#WriterCrushWednesday with Zadie Smith
Zadie Smith, where do we start? It’s something about how you changed your name from Sadie to Zadie when you were 14, opting for the less-common and sharper “zed”, that seems so bad-ass. While the rest of us were trying to figure out what to do with ourselves after graduating college, you were publishing your first novel. Your wit and elegant lines lure us in, but your observations of race, religion, cultural identity, and how we relate to the world leave us positively drooling for more. With complex, vibrant, and diverse characters, your reflection of life and your vision of the world is dynamic and insightful. We love how you keep it real, but add a hint of magicalism. Your embrace of the London state of mind (and vernacular) creates fictional universes that are deliciously, realistically conceivable.
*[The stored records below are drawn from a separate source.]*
ModelinRefCondition_dgdg183_9_12_15_c (bgoli/cbmpy-dev): Oxidative Phosphorylation
Organism: an organism or community that the file does not name
16 reactions.
The model file names no subsystems; reactions are grouped by the subsystem or pathway that their identifiers have in BiGG, VMH, KEGG or MetaCyc.

- 3 ADP [cytosol] + 3 Phosphate [cytosol] + 14 H+ [periplasm] -> 3 ATP [cytosol] + 11 H+ [cytosol] + 3 H2O [cytosol]. ATP synthase (four protons for one ATP) (periplasm) (EC 3.6.3.14), no gene assigned.
- 4 H+ [cytosol] + NADPH [cytosol] + Plastoquinone [thylakoid lumen] -> NADP+ [cytosol] + 3 H+ [thylakoid lumen] + Plastoquinol [thylakoid lumen]. NAD(P)H dehydrogenase (plastoquinone-8 & 3 protons) (tilacoide), no gene assigned.
- NAD+ + NADPH -> NADH + NADP+ in the cytosol. NAD transhydrogenase (EC 1.6.1.1, 1.6.1.2, 1.6.1.3), no gene assigned.
- H+ + NADPH + Oxidized thioredoxin -> NADP+ + Reduced thioredoxin in the cytosol. thioredoxin reductase (NADPH) (EC 1.6.4.5, 1.8.1.9), no gene assigned.
- 4 H+ [cytosol] + NADH [cytosol] + Plastoquinone [thylakoid lumen] -> NAD+ [cytosol] + 3 H+ [thylakoid lumen] + Plastoquinol [thylakoid lumen]. NAD(P)H dehydrogenase (plastoquinone-8 & 3 protons) (tilacoide), no gene assigned.
- Ubiquinone-8 [cytosol] + FADH2 [extracellular space] <-> Ubiquinol-8 [cytosol] + FAD [cytosol]. Succinate dehyrdogenase, no gene assigned.
- 3 ADP [cytosol] + 3 Phosphate [cytosol] + 14 H+ [thylakoid lumen] -> 3 ATP [cytosol] + 11 H+ [cytosol] + 3 H2O [cytosol]. ATP synthetase(u), no gene assigned.
- H+ [cytosol] + NADH [cytosol] + Plastoquinone [thylakoid lumen] -> NAD+ [cytosol] + Plastoquinol [thylakoid lumen]. NADH dehydrogenase 2 (plastoquinone-8) (tilacoide), no gene assigned.
- H+ + NADH + Ubiquinone-8 -> NAD+ + Ubiquinol-8 in the cytosol. NADH dehydrogenase (ubiquinone-8 ), no gene assigned.
- 4 H+ [cytosol] + NADPH [cytosol] + Plastoquinone [periplasm] -> NADP+ [cytosol] + 3 H+ [periplasm] + Plastoquinol [periplasm]. NAD(P)H dehydrogenase (plastoquinone-8 & 3 protons) (periplasm), no gene assigned.
- 2 H+ [cytosol] + Plastoquinol [periplasm] + 2 Ferricytochrome c6 [periplasm] -> 4 H+ [periplasm] + Plastoquinone [periplasm] + 2 Ferrocytochrome c6 [periplasm]. cytochrome b6/f complex periplasm, no gene assigned.
- 4 H+ [cytosol] + 2 Ferrocytochrome c6 [periplasm] + 0.5 O2 [periplasm] -> 2 H+ [periplasm] + 2 Ferricytochrome c6 [periplasm] + H2O [periplasm]. cytochrome c oxidase, synechocystis (2 protons), no gene assigned.
- 4 H+ [cytosol] + NADH [cytosol] + Plastoquinone [periplasm] -> NAD+ [cytosol] + 3 H+ [periplasm] + Plastoquinol [periplasm]. NAD(P)H dehydrogenase (plastoquinone-8 & 3 protons) (periplasm), no gene assigned.
- Plastoquinol + 0.5 O2 -> Plastoquinone + H2O in the periplasm. cytochrome oxidase bd (plastocianine-8_ 2 protons) (periplasm), no gene assigned.
- 2 H+ [cytosol] + 2 Plastocyanin(Cu2+) [periplasm] + Plastoquinol [periplasm] -> 4 H+ [periplasm] + 2 Plastocyanin(Cu+) [periplasm] + Plastoquinone [periplasm]. cytochrome b6/f complex periplasm, no gene assigned.
- 4 H+ [cytosol] + 2 Plastocyanin(Cu+) [periplasm] + 0.5 O2 [periplasm] -> 2 H+ [periplasm] + 2 Plastocyanin(Cu2+) [periplasm] + H2O [periplasm]. cytochrome c oxidase, synechocystis (2 protons periplasm), no gene assigned.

You do all this with a grace and skill that sweeps us off our feet. You are so good, and we got it bad.
Swing Time: This marks the first novel Smith has written in first person. Two young girls who dream of being dancers connect almost subconsciously when they meet in dance class. But only one seems to have the skill to make it. As their friendship grows, so too do their feelings of jealousy toward each other, and though the duo abruptly parts ways, they never truly forget each other. Our narrator goes on to work for international pop star Aimee (think Beyonce), while her friend Tracey dances as a chorus girl on The West End. Ruminating on rhythm, movement, and female friendships, Swing Time explores race, privilege, and identify shifting across time and space.
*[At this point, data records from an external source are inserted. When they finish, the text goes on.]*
Organism: Mus musculus
Category: Metabolic
Propagated by homology from PW037175

Description
A triglyceride (TG, triacylglycerol, TAG, or triacylglyceride) is an ester derived from glycerol and three fatty acids. Triglycerides are the main constituents of body fat in humans and other animals, as well as vegetable fat. They are also present in the blood to enable the bidirectional transference of adipose fat and blood glucose from the liver, and are a major component of human skin oils. (Wikipedia) De novo biosynthesis of triglycerides is also known as the phosphatidic acid pathway, and it is mainly associated with the liver and adipose tissue. All membrane-localized enzymes are coloured dark green in the image. First, dihydroxyacetone phosphate (or glycerone phosphate) from glycolysis is used by the cytosolic enzyme glycerol-3-phosphate dehydrogenase [NAD(+)] to synthesize sn-glycerol 3-phosphate. Second, the mitochondrial outer membrane enzyme glycerol-3-phosphate acyltransferase esterifies an acyl-group to the sn-1 position of sn-glycerol 3-phosphate to form 1-acyl-sn-glycerol 3-phosphate (lysophosphatidic acid or LPA). The next three steps are localized to the endoplasmic reticulum membrane. The enzyme 1-acyl-sn-glycerol-3-phosphate acyltransferase converts LPA into phosphatidic acid (1,2-diacyl-sn-glycerol 3-phosphate) by esterifying an acyl-group to the sn-2 position of the glycerol backbone. Next, magnesium-dependent phosphatidate phosphatase catalyzes the conversion of phosphatidic acid into diacylglycerol. Last, the enzyme diacylglycerol O-acyltransferase synthesizes triacylglycerol from diacylglycerol and a fatty acyl-CoA.

Reactions among these elements
1. Dihydroxyacetone phosphate + NADH => Glycerol 3-phosphate + NAD; catalyst: Glycerol-3-phosphate dehydrogenase [NAD(+)], cytoplasmic (Gpd1)
2. Docosanoyl-CoA + Glycerol 3-phosphate => Coenzyme A + LysoPA(22:0/0:0); catalyst: Glycerol-3-phosphate acyltransferase (Gpam)
3. LysoPA(22:0/0:0) + Heneicosanoyl-CoA => Coenzyme A + PA(22:0/21:0); catalyst: 1-Acyl-sn-glycerol-3-phosphate acyltransferase
4. PA(22:0/21:0) + Water => DG(22:0/21:0/0:0) + Phosphate; catalyst: Phosphatidate phosphatase
5. DG(22:0/21:0/0:0) + Isopentadecanoyl-CoA => TG(22:0/21:0/i-15:0) + Coenzyme A; catalyst: Diacylglycerol O-acyltransferase

Proteins
Glycerol-3-phosphate dehydrogenase [NAD(+)], cytoplasmic (Gpd1, P13707); Glycerol-3-phosphate dehydrogenase [NAD(+)], cytoplasmic (Gpd1, Q5DTS5); Glycerol-3-phosphate acyltransferase; 1-acyl-sn-glycerol-3-phosphate acyltransferase

Genes in the diagram
Gpam, Agpat1, Lpin1, Dgat1

Metabolites
Coenzyme A; DG(22:0/21:0/0:0); Dihydroxyacetone phosphate; Docosanoyl-CoA; Glycerol 3-phosphate; Heneicosanoyl-CoA; Hydrogen Ion; Isopentadecanoyl-CoA; LysoPA(22:0/0:0); NAD; NADH; PA(22:0/21:0); Phosphate; TG(22:0/21:0/i-15:0); Water

Pathway: De Novo Triacylglycerol Biosynthesis TG(22:0/21:0/i-15:0) (PW143841)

NW: Four northwest Londoners try to navigate life as adults in the ever complex city, teeming with an urban edge that will seem quite familiar to city-dwellers. Each character written expertly in their own unique voice, they explore marriage, friendship, family and whether or not to take the high road. Smith creates fictional circumstances in a very real London in NW that allows readers a diverse environment to explore while reading.
On Beauty: Two different families become ever more intertwined despite themselves. Howard Besley, a university professor in Wellington (a fictional town near Boston), rivals with ultra-conservative Monty Kipps residing in Britain. Even across an ocean, the families battle out cultural differences. After unlikely coincidences unite Besley’s son and Kipps’ daughter to be married, Kipps moves his family to Wellington and becomes a guest lecturer at Besley’s university. While the men’s rivalry seems to grow, their wives surprisingly find kindred spirits in each other. Smith’s deadpan wit rings true in this homage to E.M. Forster’s Howards End.
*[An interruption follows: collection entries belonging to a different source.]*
One subsystem of SRR9220546.asm1 (Gibbons-Lab/2021_microbiome_course_data), a genome-scale metabolic model of an organism or community that the file does not name: 51 reactions and 21 genes.
The model file names no subsystems; reactions are grouped by the subsystem or pathway that their identifiers have in BiGG, VMH, KEGG or MetaCyc.

reaction | equation | compartment | EC | gene rule | PMID
2 hydroxy 3 methylbutanoate dehydrogenase | 3-Methyl-2-oxobutanoate + H+ + NADH <-> 2 hydroxy 3 methyl butanoate + NAD+ | cytosol | - | k141_218_2 | -
2 hydroxy 3 methylpentanoate dehydrogenase | (S)-3-Methyl-2-oxopentanoate + H+ + NADH <-> 2 hydroxy 3 methyl pentanoate + NAD+ | cytosol | - | k141_218_2 | -
2 methylbutanal dehydrogenase acid forming | 2 methylbutyraldehyde + H2O + NAD+ <-> 2 methyl butanoic acid + 2 H+ + NADH | cytosol | - | - | -
Acetolactate synthase | (S)-2-Acetolactate + Thiamine diphosphate <-> Hydroxy ethyl Thiamin diphosphate + Pyruvate | cytosol | 2.2.1.6 | k141_8_9 | -
O3-Acetyl-L-serine acetate-lyase (adding hydrogen sulfide) | O-Acetyl-L-serine + Reduced thioredoxin + Thiosulfate -> Acetate + L-Cysteine + Sulfite + Oxidized thioredoxin + H+ | cytosol | - | k141_80_49 | -
Aspartate transaminase | 2-Oxoglutarate + L-Cysteine -> L-Glutamate + Mercaptopyruvate | cytosol | - | k141_12_29 | -
Aminopeptidase | Ala L glu L + H2O <-> L-Alanine + L-Glutamate | cytosol | - | k141_145_30 | -
Aminopeptidase | Ala-Gln + H2O <-> L-Alanine + L-Glutamine | cytosol | - | k141_145_30 | -
Aminopeptidase | Ala L asp L + H2O <-> L-Alanine + L-Aspartate | cytosol | - | k141_145_30 | -
Aminopeptidase | H2O + H+ + Met L ala L C8H16N2O3S <-> L-Alanine + L-Methionine | cytosol | - | k141_145_30 | -
Aminopeptidase | Ala-L-Thr-L + H2O <-> L-Alanine + L-Threonine | cytosol | - | k141_145_30 | -
Aminopeptidase | L-alanylglycine + H2O <-> L-Alanine + Glycine | cytosol | - | k141_145_30 | -
Aminopeptidase | Ala-Leu + H2O <-> L-Alanine + L-Leucine | cytosol | - | k141_145_30 | -
Aminopeptidase | Ala-His + H2O <-> L-Alanine + L-Histidine | cytosol | - | k141_145_30 | -
Gly-Leu aminopeptidase | Gly-Leu + H2O <-> Glycine + L-Leucine + H+ | cytosol | - | k141_145_30 | -
Aminopeptidase | Gly asn L + H2O <-> L-Asparagine + Glycine | cytosol | - | k141_145_30 | -
Aminopeptidase | Gly asp L + H2O <-> L-Aspartate + Glycine | cytosol | - | k141_145_30 | -
Argininosuccinate synthase, reversible | L-Aspartate + ATP + L-Citrulline -> AMP + N(omega)-(L-Arginino)succinate + Diphosphate + H+ | cytosol | - | k141_92_3 | -
L-Aspartate 2-oxoglutarate aminotransferase | L-Arogenate + Oxaloacetate <-> L-Aspartate + Prephenate + H+ | cytosol | - | - | -
Aminopeptidase | Gly-Gln + H2O <-> L-Glutamine + Glycine | cytosol | - | k141_145_30 | -
Carbamoyl-phosphate synthase (glutamine-hydrolysing) | 2 ATP + L-Glutamine + H2O + Bicarbonate -> 2 ADP + Carbamoyl phosphate + L-Glutamate + 2 H+ + Phosphate | cytosol | - | k141_80_8 and k141_80_9 | -
Ornithine carbamoyltransferase | Carbamoyl phosphate + Ornithine <-> L-Citrulline + H+ + Phosphate | cytosol | - | k141_83_36 | -
Aminopeptidase | Gly glu L + H2O <-> L-Glutamate + Glycine | cytosol | - | k141_145_30 | -
Ornithine transacetylase | N2-Acetyl-L-ornithine + L-Glutamate <-> N-Acetyl-L-glutamate + Ornithine | cytosol | 2.3.1.35 | - | -
Aminopeptidase | Gly-Met + H2O <-> Glycine + L-Methionine | cytosol | - | k141_145_30 | -
Gly-Cys aminopeptidase | Gly-Cys + H2O <-> L-Cysteine + Glycine + H+ | cytosol | - | k141_145_30 | -
Gly-Phe aminopeptidase | Gly-Phe + H2O <-> Glycine + L-Phenylalanine + H+ | cytosol | - | k141_145_30 | -
Gly-Try aminopeptidase | Gly-Tyr + H2O <-> Glycine + L-Tyrosine + H+ | cytosol | - | k141_145_30 | -
Phospho-threonine phosphatase | H2O + L-Threonine O-3-phosphate <-> Phosphate + L-Threonine | cytosol | - | k141_63_11 | -
Aminopeptidase | Gly pro L C7H12N2O3 + H2O -> Glycine + H+ + L-Proline | cytosol | - | k141_145_30 | -
Aminopeptidase | H2O + Proline-histidine-glutamine tripeptide -> L-Glutamate + L-Histidine + L-Proline | cytosol | - | k141_145_30 | -
Aminopeptidase | H2O + Lysine-glutamine-glycine tripeptide -> L-Glutamate + Glycine + L-Lysine | cytosol | - | k141_145_30 | -
Aminopeptidase | Glycine-glycine-glutamine tripeptide + H2O -> L-Glutamine + 2 Glycine | cytosol | - | k141_145_30 | -
Aminopeptidase | H2O + Serine-glutamine-glycine tripeptide -> L-Glutamate + Glycine + L-Serine | cytosol | - | k141_145_30 | -
Aspartate-semialdehyde dehydrogenase | 4-Phospho-L-aspartate + NADPH + H+ <-> L-Aspartate 4-semialdehyde + NADP+ + Phosphate | cytosol | - | k141_178_12 | -
Cystathionine gamma-lyase | O-Acetyl-L-serine + L-Homocysteine -> Acetate + L-Cystathionine + H+ | cytosol | - | k141_178_3 and k141_178_4 | -
3-deoxy-D-arabino-heptulosonate 7-phosphate synthetase | D-Erythrose 4-phosphate + H2O + Phosphoenolpyruvate -> 2-Dehydro-3-deoxy-D-arabino-heptonate 7-phosphate + Phosphate | cytosol | - | k141_178_28 | -
3-dehydroquinate synthase | 2-Dehydro-3-deoxy-D-arabino-heptonate 7-phosphate -> 3-Dehydroquinate + Phosphate | cytosol | - | k141_178_29 | -
2 oxobutanoyl coa phosphotransacetylation | 2-Methylbutanoyl-CoA + Phosphate -> 2 methylbutanoyl p + CoA | cytosol | - | k141_114_7 | -
2 methylbutanoyl p acyl kinase | 2 methylbutanoyl p + ADP -> 2 methyl butanoic acid + ATP | cytosol | - | k141_123_19 | -
Isovaleryl coa phosphotransacetylation | Isovaleryl-CoA + Phosphate -> CoA + Isovaleryl phosphate | cytosol | - | k141_114_7 | -
Isovaleryl p acyl kinase | ADP + Isovaleryl phosphate -> 3 methylbutanoic acid + ATP | cytosol | - | k141_123_19 | -
Isobutyryl phosphotransacetylase | Isobutyryl-CoA + Phosphate -> CoA + Isobutyryl phosphate | cytosol | - | k141_114_7 | -
Isobutyryl p acyl kinase | ADP + Isobutyryl phosphate -> 2 methylpropanoic acid + ATP | cytosol | - | k141_123_19 | -
2 methylpropanoic acid transport H symport | 2 methylpropanoic acid [cytosol] + H+ [cytosol] <-> 2 methylpropanoic acid [extracellular space] + H+ [extracellular space] | several | - | - | -
Shikimate kinase | ATP + Shikimate -> ADP + Shikimate 5-phosphate + H+ | cytosol | - | k141_178_33 | -
3-phosphoshikimate 1-carboxyvinyltransferase | Phosphoenolpyruvate + Shikimate 5-phosphate <-> 5-O-(1-Carboxyvinyl)-3-phosphoshikimate + Phosphate | cytosol | - | k141_178_32 | -
Chorismate synthase | 5-O-(1-Carboxyvinyl)-3-phosphoshikimate -> Chorismate + Phosphate | cytosol | - | k141_178_30 | -
Threonine synthase | H2O + O-Phospho-L-homoserine -> Phosphate + L-Threonine | cytosol | - | k141_129_18 | -
3-isopropylmalate dehydrogenase | 3-Carboxy-2-hydroxy-4-methylpentanoate + NAD+ -> (2S)-2-isopropyl-3-oxosuccinate + H+ + NADH | cytosol | - | - | -
(2S)-2-isopropyl-3-oxosuccinate decarboxylation (spontaneous) | (2S)-2-isopropyl-3-oxosuccinate + H+ -> 4-Methyl-2-oxopentanoate + CO2 | cytosol | - | - | -

Subsystem: Amino Acid Metabolism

The Autograph Man: As a child, Londoner Alex-Li Tandem’s father took him and two friends to a pro-wrestling match, when his father abruptly died from a heart attack while they were waiting in line for an autograph. Flash forward to 27-year-old Alex, who is an autograph trader, working in a world that highly values symbols, signs and paper. His romantic relationship is as unsteady as his faith in any religion. It seems Alex’s only certainty is his need for the signature of one reclusive former movie star by the name of Kitty Alexander. His search for this treasure takes him to New York, meeting one bold personality after another along the way.
White Teeth: This debut novel was published when Smith was just 24 years old. Smith won the Guardian First Book Award and the Sunday Times Young Writer of the Year Award, just to name a few. White Teeth catches up with Archie Jones (English) and Samad Iqbal (Bengali) many years after they first meet during WWII and follows them through the next 50 years of their lives.